Somewhat to my surprise Lane is significantly faster – for once – than the first performer of the Bax, Harriet Cohen. His spry Morning Song has taken a double espresso to Cohen’s Earl Grey.

I said that this line-up is programmatically quixotic but in point of fact these three works have recently been joined in this way; check out CD 15 in Warner’s Sir Malcolm Sargent box where you will find all three; the Rubbra played by Denis Matthews and the Bliss by Trevor Barnard with the Bax heard in the shellac recording made by Harriet Cohen. Some may well consider, discographically at least, that Sargent is the connective thread between all three works.

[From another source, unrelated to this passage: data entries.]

Column: NIHMS1554664-supplement-Sup_DataSet_4.xlsx-GO_PD_FB-Unnamed_173
Genes (35): ABRAXAS1, ADGRB2, ARHGAP18, BMP2, CALM1, CENPE, CKLF, CSNK1D, CXCL13, CXCR1, CYP4F11, FLT3, GNL3, GNS, HCRT, HNRNPU, HTR2B, KCNB1, KDM5B, PDPK1, PIF1, PLOD2, PPP1R1C, PSEN2, PSME3, RAN, ROBO1, SHISA6, SLC6A9, TAOK2, TICAM2, TSSK2, VPS4B, ZNF746, ZYG11A

Column: NIHMS1554664-supplement-Sup_DataSet_4.xlsx-GO_PD_FB-Unnamed_174
Genes (34): ACOXL, CD109, CHST5, DNAL1, EDNRB, FIGNL1, FURIN, GLIPR2, GPSM2, GTF2E1, HBG2, ID3, IFNA14, JMJD1C, LRRK2, LRRTM3, MAP2K2, MBIP, MYOCD, NFASC, PINK1, POC1B, PSMD6, RAF1, RNPEPL1, RPS27A, SHANK1, TIAM2, TIRAP, TRIM59, TSSK1B, USP47, WDR82, ZBTB2

Column: NIHMS1554664-supplement-Sup_DataSet_4.xlsx-GO_PD_FB-Unnamed_175
Genes (34): ADRA2A, ATP13A2, BRI3, BTBD18, CST5, CXCL16, DBI, DR1, FIBP, GHRL, GTF3C6, HNRNPU, IFNA13, IQGAP1, ITGA1, KLF4, LIMD1, PKMYT1, PKN1, PPARG, PRDM9, RACK1, RB1, RBBP6, RGS20, SLC19A3, SLC6A17, SRC, SRD5A1, TOB1, TTLL5, VPS4A, ZBTB20, ZC3H12A

Column: NIHMS1554664-supplement-Sup_DataSet_4.xlsx-GO_PD_FB-Unnamed_176
Genes (33): ARHGAP39, BNIP2, CAMK2D, CCNA1, CDKN2D, CRIPT, CST2, DAB2IP, DACT3, EDN3, GATA6, GNAT3, GNG3, HPSE, IFNA17, IL18, ISCU, ITGB2, LRRC3C, MMS19, NOL3, NSD1, ODF2L, PEDS1, PIK3R1, RCOR3, SENP2, SERPINF1, SLC25A29, SLC30A8, THY1, TSHZ2, XDH

Column: NIHMS1554664-supplement-Sup_DataSet_4.xlsx-GO_PD_FB-Unnamed_177
Genes (34): AJUBA, ARRB2, BAP1, BBS9, C1QTNF1, CASP9, CCNA2, CEP43, CRHBP, CST1, ENPP2, IFNA4, JAK1, KIF18A, MED7, NDUFS2, NRARP, PM20D1, PROX1, PRPSAP2, SATB1, SENP8, SEPTIN12, SLC22A5, SLF1, SPINK13, SUCLA2, SUN1, UBASH3B, UBC, UBE2V1, UNC5CL, USF1, USP6NL

Column: NIHMS1554664-supplement-Sup_DataSet_4.xlsx-GO_PD_FB-Unnamed_178
Genes (34): AOPEP, APBB1, ARID1A, ARK2C, CBR3, CCN3, CD34, CDC25A, CDKN1C, CHST12, CTNND1, DCDC2C, DNAI1, DOK4, GPSM2, GRM1, KATNB1, MAGEL2, MB, MGMT, MIDEAS, PAM, PCBP3, PSMB4, REL, RGS10, RPTOR, SPINK5, SPIRE1, TCL1B, TMEM184A, TNFSF12, UCHL1, WNT4

Column: NIHMS1554664-supplement-Sup_DataSet_4.xlsx-GO_PD_FB-Unnamed_179
Genes (33): A2M, ABR, ANGPT1, APOE, APP, ARFGAP2, ARL6IP1, ASCL2, ATF6, BAAT, BMP4, CATSPERZ, CCNL2, CDCA8, DNAI1, EEF1AKMT3, EN1, EYA3, FGFBP1, GNAQ, HBA1, HGSNAT, HLCS, KCNMB1, LAMTOR5, LGR4, MIF, NCOR1, PROK2, PTGES2, RNF123, SMAD4, TAF10

Column: NIHMS1554664-supplement-Sup_DataSet_4.xlsx-GO_PD_FB-Unnamed_180
Genes (33): ADORA1, AGO4, ALAD, ANO6, CDC42EP2, CDK2, CNTF, CREB1, CSNK1E, CTBP1, EIF4A2, ERCC6, GADD45G, GAN, HBM, IL1B, KIF2B, NGF, NLRX1, OTUD4, POP5, PRCP, PRDM16, PTGES, RAB8B, RPL11, SERPINB9, SLC26A6, SQOR, STIL, TNIK, USF1, ZFP90

Column: NIHMS1554664-supplement-Sup_DataSet_4.xlsx-GO_PD_FB-Unnamed_181
Genes (33): APC, B9D2, BMP2, CBS, CCN1, CLTC, CXCL3, DUSP2, HBE1, HOXB13, HSF1, IRGM, KLF7, KMT2D, LEFTY1, MAP2K5, MAP3K7CL, NAIP, NOTCH1, NPFFR1, PRKCI, RGS18, RNF34, ROCK2, SH2B1, SIGLEC11, SLC27A1, SULT6B1, TEX22, TMX3, TUBA1B, USP49, WDTC1

Column: NIHMS1554664-supplement-Sup_DataSet_4.xlsx-GO_PD_FB-Unnamed_182
Genes (32): ANKRD1, ANP32E, ASAP1, BRIP1, CCR7, CGN, CSN2, CSNK1D, CXCL5, DOCK1, FOXK1, GDF15, GHRL, HBG1, IDH1, KIAA1586, KLF12, NCK1, OBSL1, PDXK, SERPINB12, SNAI3, SNF8, SPINK8, STIL, STRADA, THBD, THBS1, TNFSF12-TNFSF13, TRIAP1, UCN, WNT4

Column: NIHMS1554664-supplement-Sup_DataSet_4.xlsx-GO_PD_FB-Unnamed_183
Genes (30): ADM, AKT1, ANPEP, ASAP2, CYP1B1, DBI, EPHA7, FDXR, GLCE, HBD, KDM1B, KIF25, LEFTY2, MAP3K10, MYT1L, NLRP3, NRG1, OAZ3, OBSL1, PATE4, PPBP, PRMT1, PTPN11, RUNX1, SETD5, SMC2, SOX7, TERT, TRIM32, ZFYVE28

Column: NIHMS1554664-supplement-Sup_DataSet_4.xlsx-GO_PD_FB-Unnamed_184
Genes (30): ACOX1, AKIRIN2, CRCP, CTBP1, CXCL1, DNAH8, EIF2AK3, ESRRB, FGF2, GATA2, GRIA1, GRIK2, ID1, ING5, JTB, KIT, LRRC3, LRTM1, MAP2K2, NDST4, PAK1, PARP1, PPARA, RABGAP1L, SESN2, SLC26A6, SLC2A8, STX3, TIPE2, VCP

Column: NIHMS1554664-supplement-Sup_DataSet_4.xlsx-GO_PD_FB-Unnamed_185
Genes (30): ADAR, ADORA1, ALB, ANXA3, AQP1, ATP6V1E2, BBS2, BRAF, CA4, CABP1, CDK5RAP2, CEP170, CYCS, DRD2, DYNLRB1, F2, GDF7, LATS1, MICAL1, MITF, OTUD1, OXR1, PAPSS1, PKNOX1, PLA2G5, RASGRP3, RYK, SLIT2, SUPT7L, TET2
Gene lists read by software from the paper's tables and supplementary files (Rummagene). Names were converted to human gene symbols, whatever the organism studied; row order is not kept.

Genes (14): ADRB2 BCL2L1 DUSP1 DUSP6 EREG F2RL1 F3 FOSB GJB2 LGR4 TFPI2 TGFB2 TNFRSF11A WNT5A
Column: pone.0140795.s007.docx-0-Gene
Caption: Green PCR Master Mix (Life Technologies) with the indicated primers (300 nM, final concentration) (**S1 Table**)  List of Primer sequences of genes.(DOCX)  Click here for additional data file

Paper: PMC4608808
Gene lists read by software from the paper's tables and supplementary files (Rummagene). Names were converted to human gene symbols, whatever the organism studied; row order is not kept.

Genes (27): CFI, VTN, SERPINF2, ALDOA, PROC, C9, CFH, FGG, CD109, SERPINA3, TAGLN2, C4B, F9, PF4, SERPINA5, PPBP, PLG, APOA1, THBS1, A2M, FN1, VWF, SERPIND1, SERPINA4, FGA, TIMP1, KNG1
Column: fendo-12-658304.nxml--Unnamed_3
Caption: Kininogen-1 (KNG1) (p = 0.05), and Heparin cofactor 2 (SERPIND1) (p = 0.007) ( **Table 2**)  Proteins identified as being altered in COVID-19 disease categorized according to (A) platelet degranulation; (B) complement and coagulation cascades in non-COVID infected type 2 diabetes and control subjects at baselineEntrez Gene SymbolTAGLN2PPBPFGGFGATHBS1PF4VWFSERPINA3ALDOATIMP1PLGKNG1SERPINF2FN1CD109A2MSERPINA4APOA1CFIF9CFHC9VTNC4BSERPINA5SERPIND1PROC

Paper: PMC8267927
Genes (166): JPH1, DDX31, POLR2I, TRPM7, NDUFV1, LZTS2, C1orf226, CLPB, CKAP2, CDH2, ASPH, UNC5C, DNAJC9, AP3S1, SELENOF, EED, CHLSN, CISD2, DNAJC11, HNRNPLL, FAM171B, MRPS6, MYEF2, PIK3CA, EZH2, RUFY3, NDUFA9, STT3B, SERPINI2, TFRC, LANCL1, CPNE1, NDUFS1, FLOT1, SLC25A10, UGGT1, CDC42BPA, UBE2D3, ANKLE2, NFXL1, TRMT10C, TOR1AIP1, ITM2B, NSA2, VAV3, DDX55, CDKAL1, EMC1, FAF2, RASAL2, DSC3, EIF2AK3, GRB2, SGPL1, PTPN1, EFR3B, KANK2, RINL, ECT2, HLA-A, XPR1, PYGB, DNAJC7, CSNK1G3, BAZ2A, RPF2, DIMT1, CSK, PALM, MRPL47, NDUFS7, PKP2, STX5, MECP2, KIRREL1, SRSF10, NDUFS3, INPPL1, PIK3CB, RAB5C, VRK1, NOP14, SEC24C, FAM171A1, MTHFD1L, S100A7, IBA57, TFG, POLR2C, NDUFV2, DTNA, CHP1, DNAJC10, ERP29, FAM171A2, CLGN, IQGAP2, ERBB2, FTSJ1, HYOU1, CBX5, RALY, DOCK4, C8orf33, FGD1, FLOT2, PRKCI, PDXDC1, HSPA12A, NOM1, DDRGK1, NCS1, NDUFA2, TNFRSF10B, LONP1, CEP89, PRPSAP2, CALML5, ERP44, PIK3R2, DDOST, AURKB, PLCH1, ATPAF2, TXNDC5, STOM, S100A9, ARHGEF2, NECTIN2, DSC2, MPG, FRS2, KIF22, PIN1, CTNNAL1, PLCG1, CNNM4, OSBPL8, GPRIN3, ANKRD26, RRM2B, ERBB4, NDUFS2, CNNM3, UNC5B, PLOD2, ECI1, LRRC47, ACOT7, CARMIL1, VAPB, AGPAT2, KIFAP3, LGALS3BP, INCENP, DSTN, DDX47, VEZT, PLOD1, SMPD4, ARHGEF5, CBR1, PLD3, PYCR2, CPD, ERLIN2
Column: mmc3.xlsx-BioID_Bait_Normalization-Gene; mmc3.xlsx-BioID_Bait_Normalization-GENEID; mmc3.xlsx-BioID_Bait_Normalization-GENEID_1; mmc3.xlsx-BioID_WT_Mut_Ratio-Gene; mmc3.xlsx-BioID_WT_Mut_Ratio-GENEID; and 1 more

Genes (62): CLGN, SLC27A4, BANF1, S100A8, ERP29, PIK3CB, IWS1, HNRNPLL, TRIM25, MICOS13, PTPN11, LRRC47, DSG1, ERRFI1, S100A7, PRKCA, TSLIG3B, PDIA4, RPA2, PDK3, PIP, FKBP5, GRB2, CBLB, UBASH3B, NANS, ARHGEF5, IBA57, ACOX1, PNKD, ERBB4, PLCG1, VAV2, S100A9, ERBB2, AURKA, CSNK1G1, NCKAP1, CPNE3, CALML5, CSNK1G3, SSRP1, KPRP, DOCK4, ELMO2, BRI3BP, CBL, PLCG2, SPNS1, CASP14, SOS1, CSRP1, WASF2, TFG, TRA2A, CTR9, RECQL, PLK1, VAV3, PPP5C, RTCA, PIK3CA
Column: mmc3.xlsx-AP-MS_Bait_Normalization-Gene; mmc3.xlsx-AP-MS_Bait_Normalization-GENEID; mmc3.xlsx-AP-MS_WT_Mut_Ratio-Gene; mmc3.xlsx-AP-MS_WT_Mut_Ratio-GENEID; mmc3.xlsx-AP-MS_WT_Mut_Ratio-Gene_1

Genes (165): PLN, CTSA, MGST1, HPS1, MYH6, IFITM3, DLK1, PPP1R12B, MLF1, HOPX, RHOBTB3, GLRX, CTSB, MGP, DKK3, ASAH1, COX7A1, TCEA3, RPL38, SFRP5, PGAM1, RPLP0, HRC, NT5DC2, RRAD, SAT1, HIF3A, TMEM245, NPPA, FABP5, FXYD1, CRABP2, MAP1B, MYH7B, PSAP, HLA-A, MFAP2, RPLP1, CHCHD10, DEK, RPL10, TGM2, MT-ATP8, RAMP1, RPS20, TECRL, RPL37, TNNT1, HNRNPA1, RPL41, ATP2A2, TPM2, ENO1, HSPA8, RPS4Y1, GP1BB, RPL23, TPT1, ACTB, SOD3, MYL12A, ZMAT3, C12orf57, MYL4, SERPINE2, RPL34, CKB, COX6A2, ALPK3, CADPS, RPS29, S100A10, CDKN1A, EEF1A2, NDUFV1, COL3A1, LRPAP1, SFRP1, NREP, NIBAN1, MFAP4, MYH7, COL5A2, HSPB1, H4C3, RGS5, COL1A1, YBX3, HMGCS1, ATP6V0B, NASP, ANKRD1, BSG, NES, RPS6, HRH2, PPP1R14B, FN1, MEIS2, RPL21, PBX1, PEG10, MRPS12, SORBS2, RPL27A, RPS11, HSPB3, GPC1, MT-ND3, MB, TNNI3, MZT2A, RHOQ, PIK3R1, COL2A1, SOD2, RTN4, DAP3, ATP1A1, MT-ND4L, G0S2, RPS27L, PPP1R1A, CHCHD2, DSTN, IDH3A, MDK, HSPA9, RPL31, MT-ND1, SARAF, FRZB, PRDX1, MYL9, RPS26, TNNT2, APOE, RPL36A, ANXA5, LGALS1, ACOT11, DNAJC15, COL1A2, HSPA5, TPM1, NEXN, CANX, FBXO32, MEST, RPS27, NPPB, PPDPF, TUBA1B, RPS12, CALD1, RPL37A, TP53I3, MYL2, PPP1R3C, STARD4, CXCL12, FSCN1, CSRP2, IFITM2, C12orf75
Column: mmc4.xlsx-scRNA-seq_DEGs-Unnamed_0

Tempo is not everything and often it’s nothing at all. But it remains true that for all its beauties the Bliss emerges the more powerfully at faster tempi, and that the Dialogue central movement of the Rubbra is just as effective taken over a minute faster than Lane does. I have huge admiration for his lyrical look at the former and his thoughtful take on the latter, but I do still feel vaguely disappointed.